The positive to this correction will see a reallocation of capital to real growth assets and risk priced appropriately, rather than the ponzi scheme of property, and deliver a better medium term outcome for the masses.

Buckle in for a very bumpy ride over the next two to three year period.

steve will be loving it,what would stop him from re-writing his impaired loans and letting the taxpayer carry the risk?

Hopefully all banks are using this opportunity to move risky and NPLs. "Privatise profits and socialise losses" as the old corporate mantra goes.

“We’re in the business of managing risk… we have to live up to it…

I wonder if he's speaking for Kiwibank or the banking sector at large. If the NZ banking sector is in the "business of managing risk", then why is 70% of their business focused on issuing mortgages? Alongside Australia, this is unparalleled globally.

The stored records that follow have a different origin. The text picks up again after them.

Organism: Mus musculus (translated from human by orthology)
Evidence: text mining, prediction, high-throughput screens or automatic expansion of pathway diagrams; not curated as such by hand

Text-mined or predicted regulation:
1. Transcription factors without a cited paper, each regulates transcription of [this gene product]: E2f4, Foxa1, Gata3, Hnf4a, Stat1, Tfap2c [PAZAR, DoRothEA confidence D]; Hmgn3 [ReMap, DoRothEA confidence D]

Target: Fuom
Identifier: Q8R2K1
Protein name: Fucose mutarotase
Organism: Beta vulgaris subsp. vulgaris
Source: MapMan bin assignment (MapMan store resource 534)

Genes assigned to this bin (4):
bv1_006900_adqt, bv1_009210_azut, bv6_143840_drtt, bv6_147420_rrnh

MapMan bin: Protein translocation > chloroplast > inner envelope TIC translocation system > TIC-20 complex > component Tic20-I/IV
Identifier: 23.1.3.1.1
Parent terms: is a Protein translocation > chloroplast > inner envelope TIC translocation system > TIC-20 complex
Pathway: Naphthalene degradation - Rahnella bonaserana
KEGG pathway rbon00626
Organism: Rahnella bonaserana (Prokaryotes > Bacteria > Enterobacteria > Rahnella)
Class: Metabolism > Xenobiotics biodegradation and metabolism

## Reactions
1-Hydroxymethylnaphthalene => 1-Naphthaldehyde. 1-Hydroxymethylnaphthalene + NAD+ <=> 1-Naphthaldehyde + NADH + H+ (R06917, EC 1.1.1.1). Catalysed by S-(hydroxymethyl)glutathione dehydrogenase / alcohol dehydrogenase: QNM34_07245; alcohol dehydrogenase: yiaY (QNM34_17605), fucO (QNM34_19575).
(2-Naphthyl)methanol => 2-Naphthaldehyde. (2-Naphthyl)methanol + NAD+ <=> 2-Naphthaldehyde + NADH + H+ (R06927, EC 1.1.1.1). Catalysed by S-(hydroxymethyl)glutathione dehydrogenase / alcohol dehydrogenase: QNM34_07245; alcohol dehydrogenase: yiaY, fucO.
Asparagine biosynthesis in cyanobacterium endosymbiont of Rhopalodia gibberula

Genome GCF_003574135.1 (Cyanobacteriota); 1 of 2 orthologous groups present.

- AsnB, Asparagine synthetase B (glutamine-hydrolyzing) (COG0367; EC 6.3.5.4): RGRSB_RS10570 (WP_232014472.1, 63 aa), RGRSB_RS10575 (WP_232014606.1, 123 aa)
Not found in this genome: AsnA (COG2502)
Asparagine biosynthesis in Aliarcobacter butzleri RM4018

Genome GCF_000014025.1 (Campylobacterota); 1 of 2 orthologous groups present.

- AsnB, Asparagine synthetase B (glutamine-hydrolyzing) (COG0367; EC 6.3.5.4): ABU_RS00225 (WP_012011957.1, 595 aa), ABU_RS03345 (WP_012012436.1, 665 aa), ABU_RS03395 (WP_012012446.1, 632 aa)
  L-aspartate + L-glutamine + ATP + H2O = L-asparagine + L-glutamate + AMP + diphosphate + H(+)
Not found in this genome: AsnA (COG2502)
Genes
* PIK3CA (308489018): phosphatidylinositol-4,5-bisphosphate 3-kinase catalytic subunit alpha/beta/delta [K00922; EC 2.7.1.153]
* PIK3CD (308501275): phosphatidylinositol-4,5-bisphosphate 3-kinase catalytic subunit alpha/beta/delta [K00922; EC 2.7.1.153]
* PIK3CB (308507213): phosphatidylinositol-4,5-bisphosphate 3-kinase catalytic subunit alpha/beta/delta [K00922; EC 2.7.1.153]
* PLCG1 (308490903): phosphatidylinositol phospholipase C, gamma-1 [K01116; EC 3.1.4.11]
* CDK1 (308508091): cyclin-dependent kinase 1 [K02087; EC 2.7.11.22, 2.7.11.23]
* BAD (308504277): Bcl-2-antagonist of cell death [K02158]
* BAX (308489750): apoptosis regulator BAX [K02159]
* BCL2 (308510019): apoptosis regulator Bcl-2 [K02161]
* LOC308488488 (308488488): calmodulin [K02183]
* CALM3 (308490358): calmodulin [K02183]
* LOC308494843 (308494843): calmodulin [K02183]
* LOC308497357 (308497357): calmodulin [K02183]
* CALM1 (308497999): calmodulin [K02183]
* CALML4 (308498425): calmodulin [K02183]
* CALML6 (308500967): calmodulin [K02183]
* LOC308501159 (308501159): calmodulin [K02183]
* CALM2 (308506330): calmodulin [K02183]
* CASP3 (308496667): caspase 3 [K02187; EC 3.4.22.56]
* LOC308497428 (308497428): caspase 3 [K02187; EC 3.4.22.56]
* CHEK1 (308492405): serine/threonine-protein kinase CHEK1 [K02216; EC 2.7.11.1]
* FADD (308504225): FAS-associated death domain protein [K02373]
* NFKB1 (308496654): nuclear factor NF-kappa-B p105 subunit [K02580]
* PIK3R1 (308499960): phosphoinositide-3-kinase regulatory subunit alpha/beta/delta [K02649]
* LOC308500685 (308500685): phosphoinositide-3-kinase regulatory subunit alpha/beta/delta [K02649]
* PIK3R2 (308509166): phosphoinositide-3-kinase regulatory subunit alpha/beta/delta [K02649]
* PRKCA (308488212): classical protein kinase C alpha type [K02677; EC 2.7.11.13]
* SKP1 (308491469): S-phase kinase-associated protein 1 [K03094]
* LOC308498772 (308498772): S-phase kinase-associated protein 1 [K03094]
* LOC308503947 (308503947): S-phase kinase-associated protein 1 [K03094]
* TNF (308492144): tumor necrosis factor superfamily, member 2 [K03156]
* TNFRSF1A (308502222): tumor necrosis factor receptor superfamily member 1A [K03158]
* TRADD (308490501): tumor necrosis factor receptor type 1-associated DEATH domain protein [K03171]
* TRAF2 (308504960): TNF receptor-associated factor 2 [K03173; EC 2.3.2.27]
* CUL1 (308492923): cullin 1 [K03347]
* FBXW11 (308491633): F-box and WD-40 domain protein 1/11 [K03362]
* BTRC (308508246): F-box and WD-40 domain protein 1/11 [K03362]
* RBX1 (308501740): E3 ubiquitin-protein ligase RBX1 [K03868; EC 2.3.2.32]
* ELOC (308506844): elongin-C [K03872]
* ELOB (308493414): elongin-B [K03873]
* LOC308507581 (308507581): C-C chemokine receptor type 5 [K04180]
* GNG12 (308500485): guanine nucleotide-binding protein G(I)/G(S)/G(O) subunit gamma-12 [K04347]
* GNG14 (308509632): guanine nucleotide-binding protein G(I)/G(S)/G(O) subunit gamma-12 [K04347]
* PPP3CA (308496719): serine/threonine-protein phosphatase 2B catalytic subunit [K04348; EC 3.1.3.16]
* PPP3CB (308508435): serine/threonine-protein phosphatase 2B catalytic subunit [K04348; EC 3.1.3.16]
* PPP3CC (308508711): serine/threonine-protein phosphatase 2B catalytic subunit [K04348; EC 3.1.3.16]
* RAF1 (308507257): RAF proto-oncogene serine/threonine-protein kinase [K04366; EC 2.7.11.1]
* MAP2K2 (308508648): mitogen-activated protein kinase kinase 2 [K04369; EC 2.7.12.2]
* MAPK1 (308492400): mitogen-activated protein kinase 1/3 [K04371; EC 2.7.11.24]
* MAPK3 (308493891): mitogen-activated protein kinase 1/3 [K04371; EC 2.7.11.24]
* FOS (308497349): proto-oncogene protein c-fos [K04379]
* FASLG (308486988): tumor necrosis factor ligand superfamily member 6 [K04389]
* FAS (308508349): tumor necrosis factor receptor superfamily member 6 [K04390]
* CASP8 (308498653): caspase 8 [K04398; EC 3.4.22.61]
* CASP9 (308501295): caspase 9 [K04399; EC 3.4.22.62]
* TAB1 (308501591): TAK1-binding protein 1 [K04403]
* TAB2 (308496290): TAK1-binding protein 2 [K04404]
* PAK2 (308488535): p21-activated kinase 2 [K04410; EC 2.7.11.1]
* MAP2K7 (308508808): mitogen-activated protein kinase kinase 7 [K04431; EC 2.7.12.2]
* MAP2K3 (308488160): mitogen-activated protein kinase kinase 3 [K04432; EC 2.7.12.2]
* CRK (308488887): C-crk adapter molecule crk [K04438]
* CRKL (308492129): C-crk adapter molecule crk [K04438]
* LOC308505122 (308505122): C-crk adapter molecule crk [K04438]
* MAPK9 (308491899): mitogen-activated protein kinase 8/9/10 (c-Jun N-terminal kinase) [K04440; EC 2.7.11.24]
* MAPK10 (308493796): mitogen-activated protein kinase 8/9/10 (c-Jun N-terminal kinase) [K04440; EC 2.7.11.24]
* MAPK8 (308508380): mitogen-activated protein kinase 8/9/10 (c-Jun N-terminal kinase) [K04440; EC 2.7.11.24]
* MAPK13 (308495952): p38 MAP kinase [K04441; EC 2.7.11.24]
* MAPK14 (308495953): p38 MAP kinase [K04441; EC 2.7.11.24]
* MAPK12 (308501737): p38 MAP kinase [K04441; EC 2.7.11.24]
* NFATC1 (308509949): nuclear factor of activated T-cells, cytoplasmic 1 [K04446]
* AKT2 (308490466): RAC serine/threonine-protein kinase [K04456; EC 2.7.11.1]
* AKT3 (308493304): RAC serine/threonine-protein kinase [K04456; EC 2.7.11.1]
* AKT1 (308497689): RAC serine/threonine-protein kinase [K04456; EC 2.7.11.1]
* CHUK (308507894): inhibitor of nuclear factor kappa-B kinase subunit alpha [K04467; EC 2.7.11.10]
* GNB5 (308497782): guanine nucleotide-binding protein subunit beta-5 [K04539]
* LOC308488620 (308488620): guanine nucleotide-binding protein G(I)/G(S)/G(O) subunit gamma-5 [K04542]
* LOC308506220 (308506220): guanine nucleotide-binding protein G(I)/G(S)/G(O) subunit gamma-5 [K04542]
* LOC308507206 (308507206): guanine nucleotide-binding protein G(I)/G(S)/G(O) subunit gamma-5 [K04542]
* GNG11 (308510369): guanine nucleotide-binding protein G(I)/G(S)/G(O) subunit gamma-11 [K04546]
* BCL2L1 (308490939): Bcl-2-like 1 (apoptosis regulator Bcl-X) [K04570]
* LOC308504853 (308504853): guanine nucleotide-binding protein G(q) subunit alpha [K04634]
* GNA11 (308508619): guanine nucleotide-binding protein subunit alpha-11 [K04635]
* RPS6KB1 (308488818): ribosomal protein S6 kinase beta [K04688; EC 2.7.11.1]
* RPS6KB2 (308504370): ribosomal protein S6 kinase beta [K04688; EC 2.7.11.1]
* BID (308501790): BH3 interacting domain death agonist [K04726]
* MYD88 (308507387): myeloid differentiation primary response protein MyD88 [K04729]
* IRAK4 (308502265): interleukin-1 receptor-associated kinase 4 [K04733; EC 2.7.11.1]
* NFKBIA (308497343): NF-kappa-B inhibitor alpha [K04734]
* RELA (308504232): transcription factor p65 [K04735]
* ITPR1 (308507051): inositol 1,4,5-triphosphate receptor type 1 [K04958]
* ITPR2 (308502751): inositol 1,4,5-triphosphate receptor type 2 [K04959]
* TNFRSF1B (308501378): tumor necrosis factor receptor superfamily member 1B [K05141]
* TBK1 (308502617): TANK-binding kinase 1 [K05410; EC 2.7.11.10]
* LOC308505091 (308505091): interferon alpha [K05414]
* LOC308505181 (308505181): interferon alpha [K05414]
* IFNB1 (308504986): interferon beta [K05415]
* TAP1 (308495389): ATP-binding cassette, subfamily B (MDR/TAP), member 2 [K05653; EC 7.4.2.14]
* PAK3 (308495562): p21-activated kinase 3 [K05733; EC 2.7.11.1]
* PAK6 (308498359): p21-activated kinase 6 [K05735; EC 2.7.11.1]
* LIMK2 (308492579): LIM domain kinase 2 [K05744; EC 2.7.11.1]
* PXN (308492084): paxillin [K05760]
* LOC308494799 (308494799): cofilin [K05765]
* CFL2 (308498336): cofilin [K05765]
* CFL1 (308503040): cofilin [K05765]
* LOC308508284 (308508284): cofilin [K05765]
* PLCG2 (308489768): phosphatidylinositol phospholipase C, gamma-2 [K05859; EC 3.1.4.11]
* CCNB1 (308500114): G2/mitotic-specific cyclin-B1 [K05868]
* PTK2B (308508644): focal adhesion kinase 2 [K05871; EC 2.7.10.2]
* PPP3R2 (308504998): serine/threonine-protein phosphatase 2B regulatory subunit [K06268]
* PPP3R1 (308506317): serine/threonine-protein phosphatase 2B regulatory subunit [K06268]
* CD3G (308503610): T-cell surface glycoprotein CD3 gamma chain [K06452]
* CD4 (308502805): T-cell surface glycoprotein CD4 [K06454]
* ATR (308509561): serine/threonine-protein kinase ATR [K06640; EC 2.7.11.1]
* LOC308490635 (308490635): MHC class I antigen [K06751]
* LOC308492028 (308492028): MHC class I antigen [K06751]
* LOC308493120 (308493120): MHC class I antigen [K06751]
* LOC308493836 (308493836): MHC class I antigen [K06751]
* LOC308495411 (308495411): MHC class I antigen [K06751]
* LOC308495428 (308495428): MHC class I antigen [K06751]
* LOC308495767 (308495767): MHC class I antigen [K06751]
* LOC308495768 (308495768): MHC class I antigen [K06751]
* LOC308495769 (308495769): MHC class I antigen [K06751]
* LOC308495770 (308495770): MHC class I antigen [K06751]
* LOC308495772 (308495772): MHC class I antigen [K06751]
* LOC308495773 (308495773): MHC class I antigen [K06751]
* LOC308495774 (308495774): MHC class I antigen [K06751]
* LOC308495777 (308495777): MHC class I antigen [K06751]
* LOC308496214 (308496214): MHC class I antigen [K06751]
* LOC308496216 (308496216): MHC class I antigen [K06751]
* MTOR (308501156): serine/threonine-protein kinase mTOR [K07203; EC 2.7.11.1]
* IKBKB (308497013): inhibitor of nuclear factor kappa-B kinase subunit beta [K07209; EC 2.7.11.10]
* IKBKG (308495469): inhibitor of nuclear factor kappa-B kinase subunit gamma [K07210]
* NRAS (308487838): GTPase NRas [K07828]
* RAC2 (308502058): Ras-related C3 botulinum toxin substrate 2 [K07860]
* B2M (308497939): beta-2-microglobulin [K08055]
* LOC308501916 (308501916): beta-2-microglobulin [K08055]
* PDIA3 (308497236): protein disulfide-isomerase A3 [K08056; EC 5.3.4.1]
* LOC308491700 (308491700): cytochrome c [K08738]
* LOC308507958 (308507958): cytochrome c [K08738]
* CYCS (308510607): cytochrome c [K08738]
* TRAF5 (308487904): TNF receptor-associated factor 5 [K09849]
* CUL4B (308494359): cullin 4 [K10609]
* CUL4A (308496379): cullin 4 [K10609]
* DDB1 (308504197): DNA damage-binding protein 1 [K10610]
* AP1G1 (308490545): AP-1 complex subunit gamma-1 [K12391]
* AP1G2 (308497421): AP-1 complex subunit gamma-1 [K12391]
* AP1B1 (308492394): AP-1 complex subunit beta-1 [K12392]
* AP1S2 (308494235): AP-1 complex subunit sigma 1/2 [K12394]
* AP1S1 (308499676): AP-1 complex subunit sigma 1/2 [K12394]
* BAK1 (308496178): Bcl-2 homologous antagonist/killer [K14021]
* NFATC3 (308490442): nuclear factor of activated T-cells, cytoplasmic 3 [K17333]
* NFATC4 (308497364): nuclear factor of activated T-cells, cytoplasmic 4 [K17334]
* PRKCB (308493456): classical protein kinase C beta type [K19662; EC 2.7.11.13]
* PRKCG (308490169): classical protein kinase C gamma type [K19663; EC 2.7.11.13]
* CCNB2 (308498306): G2/mitotic-specific cyclin-B2 [K21770]
* SAMHD1 (308491287): deoxynucleoside triphosphate triphosphohydrolase SAMHD1 [K22544; EC 3.1.5.-]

Furthermore, more than a few credible people would say that the housing bubble is out of control or putting the whole economy at risk in NZ. I haven't heard any reasonable response from the NZ banking sector to explain why that isn't the case.

The issue in my view has been a lack of diversity in revenue streams overall and not just within loans/liquidity. How many banks generate significant revenue from non-credit products and services? (e.g. Payment mechanism, Portfolio management, Advisory services etc.)

Given NZers don't want to pay for any banking (bank fees, ew), hard to see how that diversification is possible. Paying for advice? Ask brokers how their model would work if their customer had to (directly) pay them

Easy money on the way up and a case of we haven’t really thought about going wrong, on the way down. NZ and Australia are diffrunt we were fine in the GFC - 10% drop was it.....If there was a problem no worries, we’ll just steal our customers deposits. There won’t be a run on the banks because they won’t know until we’ve nicked it!

Good interview.

No talk about compressed bank margins in low rate environments? We have seen that in Japan and Europe banks are hesitant about lending in such environments because the risk (i.e bad debts) need to be exceedingly low for such deals to be profitable. Banks have not been spared economic strife elsewhere.

This govt gets the Welfare of the World Award for 2020. Let's do this!

No Banks in NZ actually bet as much and as high as ANZ/JK/Zollner/blue team.. about any Govt. actions to 'stabilise RE industries' & rosy Outlook when dealing with China 'restarted economy'.. (none of them expect the 2021, worldwide blowback towards China).. but what do you expect? same as NZHerald, you only need to dig shallow.. to find who's backing this A/blue bank. That's why the rest of NZ banks including Rabo, blowing different trumpet sounds not as much about 'selling lands' & put all business deal in one China basket. Remember those blue team during JK & the rest, their personal/family business affiliations, 'investment visits', JLR cases etc. - NZ wake up, there's another non-A/blue band out there! - you've been warned ;-)

I read this twice and gave up. Can anyone translate it into English?

No problem. 'We are doomed'

"Donot make fun him in front his back".